What lines in the records below include the word "extracellular"? Return each one.

Source data
%%

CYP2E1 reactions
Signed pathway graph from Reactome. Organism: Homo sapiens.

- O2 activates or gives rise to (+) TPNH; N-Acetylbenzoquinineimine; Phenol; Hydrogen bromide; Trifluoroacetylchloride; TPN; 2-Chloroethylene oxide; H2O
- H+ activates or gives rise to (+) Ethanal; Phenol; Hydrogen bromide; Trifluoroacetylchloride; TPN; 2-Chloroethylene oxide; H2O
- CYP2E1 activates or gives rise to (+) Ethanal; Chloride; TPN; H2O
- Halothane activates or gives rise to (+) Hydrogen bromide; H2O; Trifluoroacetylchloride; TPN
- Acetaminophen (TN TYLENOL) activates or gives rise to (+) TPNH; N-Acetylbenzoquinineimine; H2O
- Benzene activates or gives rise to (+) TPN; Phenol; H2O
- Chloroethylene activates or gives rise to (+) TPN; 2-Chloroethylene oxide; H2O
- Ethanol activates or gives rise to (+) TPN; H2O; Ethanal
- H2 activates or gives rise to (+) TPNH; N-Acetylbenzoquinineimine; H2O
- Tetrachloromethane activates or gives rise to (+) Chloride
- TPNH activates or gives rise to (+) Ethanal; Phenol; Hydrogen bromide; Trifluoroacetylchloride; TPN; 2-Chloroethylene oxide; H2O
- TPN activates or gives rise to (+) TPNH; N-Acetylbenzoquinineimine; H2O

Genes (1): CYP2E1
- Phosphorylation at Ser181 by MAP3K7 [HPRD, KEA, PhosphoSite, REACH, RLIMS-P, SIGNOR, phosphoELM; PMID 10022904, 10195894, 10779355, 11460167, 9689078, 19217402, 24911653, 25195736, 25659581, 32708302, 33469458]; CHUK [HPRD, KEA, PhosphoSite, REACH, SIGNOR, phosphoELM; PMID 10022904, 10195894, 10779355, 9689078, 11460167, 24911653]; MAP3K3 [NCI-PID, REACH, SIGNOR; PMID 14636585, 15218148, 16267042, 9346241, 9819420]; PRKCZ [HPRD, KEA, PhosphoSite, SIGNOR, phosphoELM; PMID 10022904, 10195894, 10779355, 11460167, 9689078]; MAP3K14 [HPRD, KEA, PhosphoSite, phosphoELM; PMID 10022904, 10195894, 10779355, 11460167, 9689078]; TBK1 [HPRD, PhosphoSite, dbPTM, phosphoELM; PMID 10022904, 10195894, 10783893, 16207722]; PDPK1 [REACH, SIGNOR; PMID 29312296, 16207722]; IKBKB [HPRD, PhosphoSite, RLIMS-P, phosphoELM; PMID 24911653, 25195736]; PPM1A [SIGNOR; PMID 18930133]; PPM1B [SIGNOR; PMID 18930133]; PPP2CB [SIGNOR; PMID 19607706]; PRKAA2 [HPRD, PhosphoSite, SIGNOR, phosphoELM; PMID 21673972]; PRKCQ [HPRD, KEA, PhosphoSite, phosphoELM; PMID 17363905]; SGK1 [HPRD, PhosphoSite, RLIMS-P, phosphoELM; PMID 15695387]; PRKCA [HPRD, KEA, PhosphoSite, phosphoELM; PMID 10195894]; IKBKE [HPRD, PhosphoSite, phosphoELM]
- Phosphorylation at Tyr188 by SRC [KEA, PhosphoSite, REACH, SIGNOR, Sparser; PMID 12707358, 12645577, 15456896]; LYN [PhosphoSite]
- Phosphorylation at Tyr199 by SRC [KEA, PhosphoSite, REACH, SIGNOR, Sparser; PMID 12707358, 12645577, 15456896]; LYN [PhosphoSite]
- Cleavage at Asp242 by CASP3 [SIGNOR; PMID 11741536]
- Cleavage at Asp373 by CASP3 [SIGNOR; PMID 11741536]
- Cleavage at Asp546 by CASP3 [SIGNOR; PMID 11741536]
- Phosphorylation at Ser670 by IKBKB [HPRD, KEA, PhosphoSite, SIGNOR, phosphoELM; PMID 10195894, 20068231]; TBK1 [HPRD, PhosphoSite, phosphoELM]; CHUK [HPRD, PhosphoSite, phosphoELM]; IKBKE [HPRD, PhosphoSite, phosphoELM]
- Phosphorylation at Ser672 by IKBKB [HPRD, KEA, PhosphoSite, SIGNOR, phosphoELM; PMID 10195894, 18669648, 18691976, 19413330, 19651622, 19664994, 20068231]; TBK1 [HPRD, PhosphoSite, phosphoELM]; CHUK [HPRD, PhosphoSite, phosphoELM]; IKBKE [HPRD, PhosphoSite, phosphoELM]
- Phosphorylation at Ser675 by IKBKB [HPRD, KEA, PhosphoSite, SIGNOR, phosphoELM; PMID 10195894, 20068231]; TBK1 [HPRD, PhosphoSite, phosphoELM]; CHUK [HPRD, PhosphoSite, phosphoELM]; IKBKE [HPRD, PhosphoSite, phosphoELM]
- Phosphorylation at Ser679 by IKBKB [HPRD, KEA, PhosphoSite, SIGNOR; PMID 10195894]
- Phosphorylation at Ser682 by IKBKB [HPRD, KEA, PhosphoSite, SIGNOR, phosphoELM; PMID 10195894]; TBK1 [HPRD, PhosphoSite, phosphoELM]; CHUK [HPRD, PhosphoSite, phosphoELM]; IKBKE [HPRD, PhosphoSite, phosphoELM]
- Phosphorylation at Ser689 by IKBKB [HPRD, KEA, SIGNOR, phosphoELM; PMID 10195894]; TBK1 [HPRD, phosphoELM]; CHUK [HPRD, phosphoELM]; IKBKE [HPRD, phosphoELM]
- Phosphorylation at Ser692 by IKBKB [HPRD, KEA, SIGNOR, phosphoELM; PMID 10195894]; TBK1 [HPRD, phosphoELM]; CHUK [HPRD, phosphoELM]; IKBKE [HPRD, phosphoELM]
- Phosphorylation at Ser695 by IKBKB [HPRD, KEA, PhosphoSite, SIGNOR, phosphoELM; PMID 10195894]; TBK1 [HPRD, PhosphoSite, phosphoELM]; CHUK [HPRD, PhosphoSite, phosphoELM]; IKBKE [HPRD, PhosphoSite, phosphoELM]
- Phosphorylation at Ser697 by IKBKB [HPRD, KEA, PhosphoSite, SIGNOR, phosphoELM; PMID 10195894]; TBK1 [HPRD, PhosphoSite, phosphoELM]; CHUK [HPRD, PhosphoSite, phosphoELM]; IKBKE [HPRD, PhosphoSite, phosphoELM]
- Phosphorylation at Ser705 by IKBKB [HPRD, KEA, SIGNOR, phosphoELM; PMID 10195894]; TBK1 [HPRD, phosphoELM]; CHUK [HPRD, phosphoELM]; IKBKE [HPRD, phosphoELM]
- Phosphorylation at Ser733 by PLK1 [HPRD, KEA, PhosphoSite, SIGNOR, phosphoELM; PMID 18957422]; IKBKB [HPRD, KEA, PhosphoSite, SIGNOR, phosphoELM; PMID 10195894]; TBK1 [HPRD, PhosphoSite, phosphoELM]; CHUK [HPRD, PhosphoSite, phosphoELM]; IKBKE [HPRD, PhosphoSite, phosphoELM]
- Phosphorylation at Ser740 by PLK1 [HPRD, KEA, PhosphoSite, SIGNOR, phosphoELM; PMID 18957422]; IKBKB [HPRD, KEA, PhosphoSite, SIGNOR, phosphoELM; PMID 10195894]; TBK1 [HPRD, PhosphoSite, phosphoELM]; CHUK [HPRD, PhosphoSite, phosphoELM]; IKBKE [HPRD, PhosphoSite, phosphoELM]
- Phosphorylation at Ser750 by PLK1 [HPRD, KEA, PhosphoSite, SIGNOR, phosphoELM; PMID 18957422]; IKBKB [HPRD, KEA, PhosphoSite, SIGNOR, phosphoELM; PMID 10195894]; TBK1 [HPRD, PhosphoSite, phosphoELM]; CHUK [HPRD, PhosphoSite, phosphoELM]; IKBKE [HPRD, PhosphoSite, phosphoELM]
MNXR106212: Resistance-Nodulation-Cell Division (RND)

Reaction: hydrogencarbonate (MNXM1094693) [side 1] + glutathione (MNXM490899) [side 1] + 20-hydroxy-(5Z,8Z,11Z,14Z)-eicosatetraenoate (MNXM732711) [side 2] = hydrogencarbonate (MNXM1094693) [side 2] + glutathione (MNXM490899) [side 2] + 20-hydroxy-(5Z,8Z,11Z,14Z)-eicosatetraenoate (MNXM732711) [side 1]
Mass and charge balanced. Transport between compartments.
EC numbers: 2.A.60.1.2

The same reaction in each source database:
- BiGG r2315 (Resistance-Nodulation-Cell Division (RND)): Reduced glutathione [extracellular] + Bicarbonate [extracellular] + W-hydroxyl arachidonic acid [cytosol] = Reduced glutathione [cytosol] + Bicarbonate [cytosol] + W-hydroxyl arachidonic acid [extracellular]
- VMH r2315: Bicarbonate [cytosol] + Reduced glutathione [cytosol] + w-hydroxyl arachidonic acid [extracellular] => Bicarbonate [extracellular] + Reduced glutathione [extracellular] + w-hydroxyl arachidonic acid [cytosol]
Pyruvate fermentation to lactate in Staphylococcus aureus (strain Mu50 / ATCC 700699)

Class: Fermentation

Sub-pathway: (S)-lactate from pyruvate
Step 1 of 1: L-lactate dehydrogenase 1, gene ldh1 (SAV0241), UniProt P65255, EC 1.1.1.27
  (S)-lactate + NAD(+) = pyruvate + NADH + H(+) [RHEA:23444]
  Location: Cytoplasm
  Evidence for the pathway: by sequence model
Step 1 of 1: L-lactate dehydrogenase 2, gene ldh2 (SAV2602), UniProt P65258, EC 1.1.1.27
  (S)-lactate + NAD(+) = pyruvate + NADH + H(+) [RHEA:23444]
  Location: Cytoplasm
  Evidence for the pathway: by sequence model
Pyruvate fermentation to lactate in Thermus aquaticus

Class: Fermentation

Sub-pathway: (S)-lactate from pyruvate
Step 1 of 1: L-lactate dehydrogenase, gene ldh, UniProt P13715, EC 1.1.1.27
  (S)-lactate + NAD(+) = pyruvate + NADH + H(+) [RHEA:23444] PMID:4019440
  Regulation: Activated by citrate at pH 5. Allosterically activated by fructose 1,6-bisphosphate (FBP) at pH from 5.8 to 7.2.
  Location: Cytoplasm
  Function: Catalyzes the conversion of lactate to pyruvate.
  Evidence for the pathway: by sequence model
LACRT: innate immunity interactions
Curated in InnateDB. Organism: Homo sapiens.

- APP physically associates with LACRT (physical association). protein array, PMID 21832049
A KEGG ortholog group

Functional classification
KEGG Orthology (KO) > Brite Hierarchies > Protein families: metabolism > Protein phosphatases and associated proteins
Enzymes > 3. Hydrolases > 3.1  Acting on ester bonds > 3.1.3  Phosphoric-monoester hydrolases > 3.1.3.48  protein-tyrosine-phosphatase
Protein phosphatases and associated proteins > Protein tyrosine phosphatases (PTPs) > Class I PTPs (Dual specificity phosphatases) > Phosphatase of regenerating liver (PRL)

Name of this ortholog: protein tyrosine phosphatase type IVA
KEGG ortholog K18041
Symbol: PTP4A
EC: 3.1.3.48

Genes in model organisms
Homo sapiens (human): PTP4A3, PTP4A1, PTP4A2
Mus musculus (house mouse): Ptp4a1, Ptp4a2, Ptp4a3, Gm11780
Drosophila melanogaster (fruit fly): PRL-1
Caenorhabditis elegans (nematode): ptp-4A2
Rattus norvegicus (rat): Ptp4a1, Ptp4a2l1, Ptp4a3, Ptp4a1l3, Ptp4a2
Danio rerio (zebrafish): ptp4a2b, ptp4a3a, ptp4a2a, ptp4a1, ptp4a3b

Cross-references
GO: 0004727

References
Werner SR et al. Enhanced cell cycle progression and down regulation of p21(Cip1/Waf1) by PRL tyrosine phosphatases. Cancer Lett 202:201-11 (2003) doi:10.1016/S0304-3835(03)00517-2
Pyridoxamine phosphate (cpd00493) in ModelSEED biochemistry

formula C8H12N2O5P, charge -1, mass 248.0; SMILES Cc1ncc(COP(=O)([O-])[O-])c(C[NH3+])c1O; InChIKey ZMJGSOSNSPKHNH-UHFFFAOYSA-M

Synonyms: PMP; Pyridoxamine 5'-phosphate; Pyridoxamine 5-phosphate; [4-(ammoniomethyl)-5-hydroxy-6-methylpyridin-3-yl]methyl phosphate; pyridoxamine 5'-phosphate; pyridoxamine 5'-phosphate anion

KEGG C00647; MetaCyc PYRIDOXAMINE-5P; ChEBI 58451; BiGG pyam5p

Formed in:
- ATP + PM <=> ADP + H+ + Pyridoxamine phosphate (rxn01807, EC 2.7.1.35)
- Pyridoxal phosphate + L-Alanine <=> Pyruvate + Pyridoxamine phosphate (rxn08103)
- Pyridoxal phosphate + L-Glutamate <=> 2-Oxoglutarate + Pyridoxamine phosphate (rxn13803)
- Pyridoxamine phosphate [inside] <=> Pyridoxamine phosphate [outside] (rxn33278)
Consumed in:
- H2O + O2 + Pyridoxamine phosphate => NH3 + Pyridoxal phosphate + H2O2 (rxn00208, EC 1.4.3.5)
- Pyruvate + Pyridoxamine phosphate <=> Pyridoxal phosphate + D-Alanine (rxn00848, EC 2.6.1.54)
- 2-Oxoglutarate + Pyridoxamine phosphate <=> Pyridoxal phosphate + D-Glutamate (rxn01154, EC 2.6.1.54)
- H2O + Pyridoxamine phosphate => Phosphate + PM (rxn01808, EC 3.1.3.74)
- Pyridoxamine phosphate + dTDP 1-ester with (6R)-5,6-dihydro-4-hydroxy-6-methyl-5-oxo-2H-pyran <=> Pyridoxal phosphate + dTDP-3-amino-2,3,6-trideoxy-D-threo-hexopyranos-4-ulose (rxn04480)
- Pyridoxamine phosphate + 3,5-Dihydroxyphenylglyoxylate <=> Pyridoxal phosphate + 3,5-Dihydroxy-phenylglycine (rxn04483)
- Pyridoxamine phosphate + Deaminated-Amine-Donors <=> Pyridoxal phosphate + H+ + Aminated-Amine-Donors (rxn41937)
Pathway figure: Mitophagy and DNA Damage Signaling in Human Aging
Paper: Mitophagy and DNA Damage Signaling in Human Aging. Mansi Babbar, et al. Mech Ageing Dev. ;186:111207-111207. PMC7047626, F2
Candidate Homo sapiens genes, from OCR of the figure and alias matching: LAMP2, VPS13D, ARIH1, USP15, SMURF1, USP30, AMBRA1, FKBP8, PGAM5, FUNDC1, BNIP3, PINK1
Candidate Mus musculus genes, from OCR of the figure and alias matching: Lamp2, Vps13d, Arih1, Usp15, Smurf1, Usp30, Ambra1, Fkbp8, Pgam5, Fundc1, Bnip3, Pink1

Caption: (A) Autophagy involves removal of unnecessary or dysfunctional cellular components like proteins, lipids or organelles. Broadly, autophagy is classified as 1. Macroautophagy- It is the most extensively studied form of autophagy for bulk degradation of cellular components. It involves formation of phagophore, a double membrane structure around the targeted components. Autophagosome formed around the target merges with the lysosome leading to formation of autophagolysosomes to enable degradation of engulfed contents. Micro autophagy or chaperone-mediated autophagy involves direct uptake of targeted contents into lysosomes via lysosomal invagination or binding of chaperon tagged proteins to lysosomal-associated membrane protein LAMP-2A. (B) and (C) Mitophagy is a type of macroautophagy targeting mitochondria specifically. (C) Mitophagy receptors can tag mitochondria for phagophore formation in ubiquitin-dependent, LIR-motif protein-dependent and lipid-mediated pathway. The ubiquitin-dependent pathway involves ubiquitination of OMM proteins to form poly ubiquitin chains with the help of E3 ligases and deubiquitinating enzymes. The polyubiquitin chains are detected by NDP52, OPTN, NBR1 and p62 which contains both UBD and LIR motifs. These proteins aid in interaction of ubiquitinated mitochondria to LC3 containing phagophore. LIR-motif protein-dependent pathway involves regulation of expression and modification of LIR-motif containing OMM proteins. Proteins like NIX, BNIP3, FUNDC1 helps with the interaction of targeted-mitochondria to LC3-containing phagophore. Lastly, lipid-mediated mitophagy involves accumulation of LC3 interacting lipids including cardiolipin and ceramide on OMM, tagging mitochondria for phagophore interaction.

%%

- RESPONSE TO THIS TASK:
- BiGG r2315 (Resistance-Nodulation-Cell Division (RND)): Reduced glutathione [extracellular] + Bicarbonate [extracellular] + W-hydroxyl arachidonic acid [cytosol] = Reduced glutathione [cytosol] + Bicarbonate [cytosol] + W-hydroxyl arachidonic acid [extracellular]
- VMH r2315: Bicarbonate [cytosol] + Reduced glutathione [cytosol] + w-hydroxyl arachidonic acid [extracellular] => Bicarbonate [extracellular] + Reduced glutathione [extracellular] + w-hydroxyl arachidonic acid [cytosol]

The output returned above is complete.